Shakil Adil
KARACHI, Pakistán/AP
Un grupo de rebeldes atacó el jueves un edificio policial en el centro de Karachi, la ciudad más grande de Pakistán, con una lluvia de balas y un auto bomba, matando por lo menos a 15 personas e hiriendo a cerca de 100, dijeron autoridades y testigos.
La banda conformada por unos seis milicianos logró colarse en una zona de alta seguridad de la ciudad, donde se encuentran el fortificado consulado de Estados Unidos, dos hoteles de lujo y las residencias del gobernador y el primer ministro.
Los milicianos abrieron fuego contra la sede del Departamento de Investigación Delictiva antes de detonar un potente carro bomba, dijo el ministro del Interior de la provincia de Sindh, Zulfiqar Mirza. El edificio tenía un centro de detención en el que se cree que había rebeldes.
La explosión pudo oírse a varios kilómetros de distancia en esta ciudad de 14 millones de habitantes y destruyó gran parte del edificio de varios pisos, además de dañar casas aledañas y dejar un cráter de tres metros (10 pies) de diámetro.
“Escuchamos diferentes tipos de disparos por varios minutos y luego una explosión ensordecedora”, dijo Alí Husaín, quien estaba cubierto de polvo. “El techo de nuestra casa se derrumbó”.
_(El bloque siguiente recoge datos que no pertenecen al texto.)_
Fatty acid activation
- ATP + CoA + hexadecenoate → PPi + AMP + Hexadecenoyl-CoA in the cytosol. fatty-acid--CoA ligase (hexadecenoate), peroxisomal, encoded by bin31_SPAdes_re-assembly_contigs.fa_assembly.RAST.CDS.1398_mRNA and bin31_SPAdes_re-assembly_contigs.fa_assembly.RAST.CDS.1671 and bin31_SPAdes_re-assembly_contigs.fa_assembly.RAST.CDS.1143 and bin31_SPAdes_re-assembly_contigs.fa_assembly.RAST.CDS.1671_mRNA and bin31_SPAdes_re-assembly_contigs.fa_assembly.RAST.CDS.1143_mRNA and bin31_SPAdes_re-assembly_contigs.fa_assembly.RAST.CDS.1398 and bin31_SPAdes_re-assembly_contigs.fa_assembly.RAST.CDS.354 and bin31_SPAdes_re-assembly_contigs.fa_assembly.RAST.CDS.354_mRNA.
- ATP + CoA + octadecenoate → PPi + AMP + Octadecenoyl-CoA in the cytosol. fatty-acid--CoA ligase (octadecenoate), encoded by bin31_SPAdes_re-assembly_contigs.fa_assembly.RAST.CDS.1398_mRNA and bin31_SPAdes_re-assembly_contigs.fa_assembly.RAST.CDS.1671 and bin31_SPAdes_re-assembly_contigs.fa_assembly.RAST.CDS.1143 and bin31_SPAdes_re-assembly_contigs.fa_assembly.RAST.CDS.1671_mRNA and bin31_SPAdes_re-assembly_contigs.fa_assembly.RAST.CDS.1143_mRNA and bin31_SPAdes_re-assembly_contigs.fa_assembly.RAST.CDS.1398 and bin31_SPAdes_re-assembly_contigs.fa_assembly.RAST.CDS.354 and bin31_SPAdes_re-assembly_contigs.fa_assembly.RAST.CDS.354_mRNA.

heterolactic fermentation
- NAD + 6-Phospho-D-gluconate → NADH + CO2 + D-Ribulose5-phosphate in the cytosol. rxn11040 (EC 1.1.1.44, 1.1.1.343), encoded by bin31_SPAdes_re-assembly_contigs.fa_assembly.RAST.CDS.1493 and bin31_SPAdes_re-assembly_contigs.fa_assembly.RAST.CDS.1493_mRNA.

Thiamine metabolism
- ATP + Thiamin → AMP + TPP + H+ in the cytosol. ATP:thiamine diphosphotransferase (EC 2.7.6.2), encoded by bin31_SPAdes_re-assembly_contigs.fa_assembly.RAST.CDS.255_mRNA and bin31_SPAdes_re-assembly_contigs.fa_assembly.RAST.CDS.255.
- Pyruvate + H+ + Glyceraldehyde3-phosphate → CO2 + 1-deoxy-D-xylulose5-phosphate in the cytosol. 1-Deoxy-D-xylulose-5-phosphate pyruvate-lyase (carboxylating) (EC 2.2.1.7), encoded by bin31_SPAdes_re-assembly_contigs.fa_assembly.RAST.CDS.2094_mRNA and bin31_SPAdes_re-assembly_contigs.fa_assembly.RAST.CDS.2094 and bin31_SPAdes_re-assembly_contigs.fa_assembly.RAST.CDS.1784_mRNA and bin31_SPAdes_re-assembly_contigs.fa_assembly.RAST.CDS.1784.

Butanoate metabolism
- ATP + CoA + Acetoacetate → PPi + AMP + H+ + Acetoacetyl-CoA in the cytosol. Acetoacetate:CoA ligase (AMP-forming) (EC 6.2.1.16), encoded by bin31_SPAdes_re-assembly_contigs.fa_assembly.RAST.CDS.1398_mRNA and bin31_SPAdes_re-assembly_contigs.fa_assembly.RAST.CDS.1671 and bin31_SPAdes_re-assembly_contigs.fa_assembly.RAST.CDS.1143 and bin31_SPAdes_re-assembly_contigs.fa_assembly.RAST.CDS.1671_mRNA and bin31_SPAdes_re-assembly_contigs.fa_assembly.RAST.CDS.1143_mRNA and bin31_SPAdes_re-assembly_contigs.fa_assembly.RAST.CDS.1398 and bin31_SPAdes_re-assembly_contigs.fa_assembly.RAST.CDS.354 and bin31_SPAdes_re-assembly_contigs.fa_assembly.RAST.CDS.354_mRNA.
- Phosphate + Butyryl-CoA → CoA + Butanoylphosphate in the cytosol. butanoyl-CoA:phosphate butanoyltransferase (EC 2.3.1.19), encoded by bin31_SPAdes_re-assembly_contigs.fa_assembly.RAST.CDS.2285 and bin31_SPAdes_re-assembly_contigs.fa_assembly.RAST.CDS.2285_mRNA.

Transport, Vacuolar
- Phosphate [cytosol] + H+ [cytosol] → Phosphate [extracellular space] + H+ [extracellular space]. Inorganic phosphate transporter (EC 2.A.20.-.-), encoded by bin31_SPAdes_re-assembly_contigs.fa_assembly.RAST.CDS.858_mRNA and bin31_SPAdes_re-assembly_contigs.fa_assembly.RAST.CDS.858.

trehalose degradation III
- Phosphate + Trehalose 6-phosphate ⇌ D-glucose-6-phosphate + beta-D-Glucose 1-phosphate in the cytosol. trehalose 6-phosphate:phosphate b-D-glucosyltransferase (EC 2.4.1.216), encoded by bin31_SPAdes_re-assembly_contigs.fa_assembly.RAST.CDS.1106_mRNA and bin31_SPAdes_re-assembly_contigs.fa_assembly.RAST.CDS.1106.

acetoin degradation
- NAD + CoA + ACTN ⇌ NADH + Acetyl-CoA + H+ + Acetaldehyde in the cytosol. acetyl-CoA:acetoin O-acetyltransferase (EC 2.3.1.190), encoded by bin31_SPAdes_re-assembly_contigs.fa_assembly.RAST.CDS.683 and bin31_SPAdes_re-assembly_contigs.fa_assembly.RAST.CDS.2130.

enterobacterial common antigen biosynthesis
- UDP-N-acetylglucosamine + Undecaprenylphosphate ⇌ UMP + Undecaprenyl diphospho N-acetyl-glucosamine in the cytosol. UDP-N-acetyl-D-glucosamine:undecaprenyl-phosphate N-acetyl-D-glucosamine phosphotransferase (EC 2.7.8.33), encoded by bin31_SPAdes_re-assembly_contigs.fa_assembly.RAST.CDS.43_mRNA and bin31_SPAdes_re-assembly_contigs.fa_assembly.RAST.CDS.43.

hydrogen oxidation III (anaerobic, NADP)
- NADP + H2 → NADPH + H+ in the cytosol. hydrogen:NADP+ oxidoreductase (EC 1.12.1.3), encoded by bin31_SPAdes_re-assembly_contigs.fa_assembly.RAST.CDS.1851 and bin31_SPAdes_re-assembly_contigs.fa_assembly.RAST.CDS.1935.

beta-Alanine metabolism
- L-Aspartate + H+ → CO2 + beta-Alanine in the cytosol. L-aspartate 1-carboxy-lyase (beta-alanine-forming) (EC 4.1.1.15, 4.1.1.11), encoded by bin31_SPAdes_re-assembly_contigs.fa_assembly.RAST.CDS.1027 and bin31_SPAdes_re-assembly_contigs.fa_assembly.RAST.CDS.1027_mRNA.
- ATP + beta-Alanine + Pantoate → PPi + AMP + 2 H+ + PAN in the cytosol. (R)-Pantoate:beta-alanine ligase (AMP-forming) (EC 6.3.2.1), encoded by bin31_SPAdes_re-assembly_contigs.fa_assembly.RAST.CDS.1028_mRNA and bin31_SPAdes_re-assembly_contigs.fa_assembly.RAST.CDS.1028.
Lysine degradation in Prochlorococcus marinus (strain MIT 9515)
Subsystem of Path2Models BMID000000142030, a genome-scale metabolic model of Prochlorococcus marinus (strain MIT 9515). It holds 1 reaction and 1 gene.
The model assigns no subsystems; reactions are grouped by the KEGG pathway of their KEGG reaction. Arrows are two-way because the pipeline did not curate directions.

1. L-lysine carboxy-lyase (cadaverine-forming), EC 4.1.1.18
   H(+) + L-lysinium(1+) ⇌ CO(2) + cadaverine  (intracellular)
   Genes: P9515_RS05680
Tyrosine biosynthesis, chorismate => HPP => tyrosine (module M00025, partly present)
1. Chorismate <=> Prephenate. Reaction R01715 (aroH, pheB, aroA), as in step 1 of module M00024.
2. Prephenate <=> 3-(4-Hydroxyphenyl)pyruvate. Prephenate + NAD+ <=> 3-(4-Hydroxyphenyl)pyruvate + CO2 + NADH + H+ (R01728, EC 1.3.1.12). Catalysed by prephenate dehydrogenase: tyrA (BACAU_2085).
3. 3-(4-Hydroxyphenyl)pyruvate <=> L-Tyrosine. L-Tyrosine + 2-Oxoglutarate <=> 3-(4-Hydroxyphenyl)pyruvate + L-Glutamate (R00734, EC 2.6.1.1, 2.6.1.9). Catalysed by aspartate aminotransferase: aspB; histidinol-phosphate aminotransferase: hisC; aspartate aminotransferase: yhdR.

GABA (gamma-Aminobutyrate) shunt (module M00027, partly present)
1. L-Glutamate <=> 4-Aminobutanoate. Reaction R00261. No gene of this genome is placed on this step.
2. 4-Aminobutanoate <=> Succinate semialdehyde. 4-Aminobutanoate + 2-Oxoglutarate <=> Succinate semialdehyde + L-Glutamate (R01648, EC 2.6.1.19). Catalysed by 4-aminobutyrate aminotransferase / (S)-3-amino-2-methylpropionate transaminase / 5-aminovalerate transaminase: gabT (BACAU_0351).
3. Succinate semialdehyde <=> Succinate. Succinate semialdehyde + NAD+ + H2O <=> Succinate + NADH + H+ (R00713, EC 1.2.1.16). Catalysed by succinate-semialdehyde dehydrogenase / glutarate-semialdehyde dehydrogenase: gabD (BACAU_0352). Alternatively: Succinate semialdehyde + NADP+ + H2O <=> Succinate + NADPH + H+ (R00714, EC 1.2.1.16, 1.2.1.79). Catalysed by succinate-semialdehyde dehydrogenase / glutarate-semialdehyde dehydrogenase: gabD.

C1-unit interconversion, prokaryotes (module M00140, partly present)
1. Tetrahydrofolate <=> 5,10-Methylenetetrahydrofolate. 5,10-Methylenetetrahydrofolate + Glycine + H2O <=> Tetrahydrofolate + L-Serine (R00945, EC 2.1.2.1). Catalysed by glycine hydroxymethyltransferase: glyA (BACAU_3440).
AGORA2 Streptococcus agalactiae GB00984: Galactose metabolism
Organism: Streptococcus agalactiae GB00984
8 reactions and 9 genes.

1. 2-dehydro-3-deoxy-6-phosphogalactonate aldolase, EC 4.1.2.21
   2-Dehydro-3-deoxy-D-galactonate 6-phosphate <-> Glyceraldehyde 3-phosphate + Pyruvate  (cytosol)
   Genes: SAG0375_RS120520 or WP_000358073.1
   MetaNetX MNXR55208

2. Tagatose-bisphosphate aldolase, EC 4.1.2.40
   D-Tagatose 1,6-biphosphate <-> Dihydroxyacetone phosphate + Glyceraldehyde 3-phosphate  (cytosol)
   Genes: SAG0375_RS118915
   MetaNetX MNXR51075

3. galactose-6-phosphate isomerase, EC 5.3.1.26
   6-Phospho-D-galactose <-> D-Tagatose 6-phosphate  (cytosol)
   Genes: SAG0375_RS118900 or SAG0375_RS118905
   MetaNetX MNXR55526

4. Galactokinase, EC 2.7.1.6
   ATP + D-Galactose -> ADP + D-galactopyranose 1-phosphate + H+  (cytosol)
   MetaNetX MNXR32659

5. Galactose-1-Phosphate Uridylyltransferase, EC 2.7.7.10, 2.7.7.64
   D-galactopyranose 1-phosphate + H+ + UTP <-> Diphosphate + UDP-D-galactose(2-)  (cytosol)
   Genes: SAG0375_RS119670
   Rhea 14212; KEGG R00502; MetaNetX MNXR100014

6. UDPglucose 4-Epimerase, EC 5.1.3.2
   UDPglucose <-> UDP-D-galactose(2-)  (cytosol)
   Genes: SAG0375_RS118940
   KEGG R00291; MetaNetX MNXR105057

7. UDPglucose-Hexose-1-Phosphate Uridylyltransferase, EC 2.7.7.12
   D-galactopyranose 1-phosphate + UDPglucose <-> D-Glucose 1-phosphate + UDP-D-galactose(2-)  (cytosol)
   KEGG R00955; MetaNetX MNXR105090

8. UTP-Glucose-1-Phosphate Uridylyltransferase, EC 2.7.7.9
   D-Glucose 1-phosphate + H+ + UTP <-> Diphosphate + UDPglucose  (cytosol)
   Genes: SAG0375_RS114530 or galU
   MetaNetX MNXR69105
Path2Models BMID000000142436: Terpenoid backbone biosynthesis
Organism: Liberibacter crescens (strain BT-1)
7 reactions and 6 genes.
The model assigns no subsystems; reactions are grouped by the KEGG pathway of their KEGG reaction. Arrows are two-way because the pipeline did not curate directions.

1. ATP:(R)-mevalonate 5-phosphotransferase, EC 2.7.1.36
   H(+) + (R)-5-phosphonatomevalonate(3-) + ADP <-> ATP + (R)-mevalonate  (intracellular)
   Genes: B488_07250

2. (R)-Mevalonate:NADP+ oxidoreductase (CoA acylating), EC 1.1.1.34
   2 H(+) + (3S)-3-hydroxy-3-methylglutaryl-CoA(5-) + 2 NADPH <-> CoA + (R)-mevalonate + 2 NADP(+)  (intracellular)
   Genes: B488_07220

3. (R)-Mevalonate:NAD+ oxidoreductase (CoA-acetylating), EC 1.1.1.88
   2 H(+) + 2 NADH(2-) + (3S)-3-hydroxy-3-methylglutaryl-CoA(5-) <-> CoA + (R)-mevalonate + 2 NAD(+)  (intracellular)
   Genes: B488_07220

4. Isopentenyl-diphosphate delta3-delta2-isomerase, EC 5.3.3.2
   Dimethylallyl diphosphate <-> Isopentenyl diphosphate  (intracellular)
   Genes: B488_07230

5. ATP:(R)-5-diphosphomevalonate carboxy-lyase (adding ATP; isopentenyl-diphosphate-forming), EC 4.1.1.33
   H(+) + CO(2) + ADP + Isopentenyl diphosphate + phosphate <-> ATP + (R)-Mevalonate-5-diphosphate  (intracellular)
   Genes: B488_07260

6. (2E,6E)-farnesyl-diphosphate:isopentenyl-diphosphate cistransferase (adding 8 isopentenyl units), EC 2.5.1.31
   Farnesyl diphosphate + 8 Isopentenyl diphosphate <-> 8 diphosphate(3-) + Undecaprenyl diphosphate  (intracellular)
   Genes: B488_00440

7. (2E,6E)-farnesyl-diphosphate:isopentenyl-diphosphate farnesyltranstransferase (adding 5 isopentenyl units), EC 2.5.1.90
   Farnesyl diphosphate + 5 Isopentenyl diphosphate <-> 5 diphosphate(3-) + all-trans-Octaprenyl diphosphate  (intracellular)
   Genes: B488_00690
Cardiolipin Biosynthesis CL(14:0/19:0/22:0/24:0) (SMP0201517, PW203210)

Organism: Homo sapiens
Category: Metabolite Pathway / Metabolic

Reactions among these elements
1. Dihydroxyacetone phosphate + NADH => Glycerol 3-phosphate + NAD; catalyst: Glycerol-3-phosphate dehydrogenase [NAD(+)], cytoplasmic (GPD1)
2. Tetradecanoyl-CoA  + Glycerol 3-phosphate => Coenzyme A + LysoPA(14:0/0:0); catalyst: Glycerol-3-phosphate acyltransferase (GPAM), glycerol-3-phosphate acyltransferase

Proteins
Glycerol-3-phosphate dehydrogenase [NAD(+)], cytoplasmic (GPD1, P21695); 1-Acyl-sn-glycerol-3-phosphate acyltransferase epsilon (AGPAT5, Q9NUQ2); Phosphatidate cytidylyltransferase 2 (CDS2, O95674); CDP-diacylglycerol--glycerol-3-phosphate 3-phosphatidyltransferase, mitochondrial (PGS1, Q32NB8); Phosphatidylglycerophosphatase and protein-tyrosine phosphatase 1 (PTPMT1, Q8WUK0); Cardiolipin synthase (CRLS1, Q9UJA2); Glycerol-3-phosphate acyltransferase

Genes in the diagram
GPAM

Metabolites
CDP-DG(22:0/24:0); Coenzyme A; Cytidine monophosphate; Cytidine triphosphate; Dihydroxyacetone phosphate; Glycerol 3-phosphate; Hydrogen Ion; LysoPA(14:0/0:0); NAD; NADH; Nonadecanoyl-CoA; PG(16:0/16:0); PGP(14:0/19:0); Phosphate; Pyrophosphate; Tetradecanoyl-CoA ; Water

Summary
Cardiolipin (CL) is an important component of the inner mitochondrial membrane where it constitutes about 20% of the total lipid composition. It is essential for the optimal function of numerous enzymes that are involved in mitochondrial energy metabolism (Wikipedia). Cardiolipin biosynthesis occurs mainly in the mitochondria, but there also exists an alternative synthesis route for CDP-diacylglycerol that takes place in the endoplasmic reticulum. This second route may supplement this pathway. All membrane-localized enzymes are coloured dark green in the image. First, dihydroxyacetone phosphate (or glycerone phosphate) from glycolysis is used by the cytosolic enzyme glycerol-3-phosphate dehydrogenase [NAD(+)] to synthesize sn-glycerol 3-phosphate. Second, the mitochondrial outer membrane enzyme glycerol-3-phosphate acyltransferase esterifies an acyl-group to the sn-1 position of sn-glycerol 3-phosphate to form 1-acyl-sn-glycerol 3-phosphate (lysophosphatidic acid or LPA). Third, the enzyme 1-acyl-sn-glycerol-3-phosphate acyltransferase converts LPA into phosphatidic acid (PA or 1,2-diacyl-sn-glycerol 3-phosphate) by esterifying an acyl-group to the sn-2 position of the glycerol backbone. PA is then transferred to the inner mitochondrial membrane to continue cardiolipin synthesis. Fourth, magnesium-dependent phosphatidate cytidylyltransferase catalyzes the conversion of PA into CDP-diacylglycerol. Fifth, CDP-diacylglycerol--glycerol-3-phosphate 3-phosphatidyltransferase synthesizes phosphatidylglycerophosphate (PGP). Sixth, phosphatidylglycerophosphatase and protein-tyrosine phosphatase dephosphorylates PGP to form phosphatidylglycerol (PG). Last, cardiolipin synthase catalyzes the synthesis of cardiolipin by transferring a phosphatidyl group from a second CDP-diacylglycerol to PG. It requires a divalent metal cation cofactor.

References
PMID 16678169, PMID 21173190, PMID 22409430, PMID 18238778, PMID 24549054, PMID 7772607, PMID 14702039, PMID 17974005
One subsystem of SRR9275557.asm1 (Gibbons-Lab/2021_microbiome_course_data), a genome-scale metabolic model of an organism or community that the file does not name: 3 reactions and 2 genes.
The model file names no subsystems; reactions are grouped by the subsystem or pathway that their identifiers have in BiGG, VMH, KEGG or MetaCyc.

1. Acid phosphatase (FMN), EC 3.1.3.102, 3.1.3.2
   FMN C17H19N4O9P + H2O -> Phosphate + Riboflavin C17H20N4O6  (cytosol)
   Genes: k141_17_103
   Rhea 35587, 35588; KEGG R00548; MetaNetX MNXR95393

2. GTP cyclohydrolase II
   GTP + 3 H2O -> 2 5 Diamino 6 hydroxy 4 5 phosphoribosylamino pyrimidine + Formate + 2 H+ + Diphosphate  (cytosol)
   MetaNetX MNXR100454

3. Diaminohydroxyphosphoribosylaminopyrimidine deaminase
   2 5 Diamino 6 hydroxy 4 5 phosphoribosylamino pyrimidine + H2O + H+ -> 5-Amino-6-(5'-phosphoribosylamino)uracil + Ammonium  (cytosol)
   Genes: k141_13_7
   MetaNetX MNXR97430

Genes: k141_17_103, k141_13_7

Subsystem: Riboflavin metabolism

Víctimas ensangrentadas y aturdidas, algunas de ellas niños, eran llevadas a ambulancias. Fuerzas de seguridad buscaban entre los escombros del edificio policial.
La portavoz del gobierno de Sindh, Sharmila Farooqi, dijo que 15 personas, entre ellas cinco policías, murieron. Alrededor de 100 más resultaron heridas.
Pakistán lucha contra milicianos islámicos relacionados con al-Qaeda que tratan de derrocar al gobierno, aliado de Estados Unidos.
Los insurgentes han atacado varias veces con explosivos objetivos del gobierno, la Policía y representantes de países occidentales en los últimos tres años.
En los últimos meses, la ciudad había sido escenario de varios asesinatos políticos y ataques que tenían como objetivo a minorías étnicas, pero hasta ahora no se habían perpetrado atentados masivos como el de este jueves, similares a los que provocan los talibanes en la zona noroeste del país.
El pasado viernes, al menos 65 personas murieron y otras 120 fueron heridas en dos ataques en dos mezquitas al noroeste de Pakistán.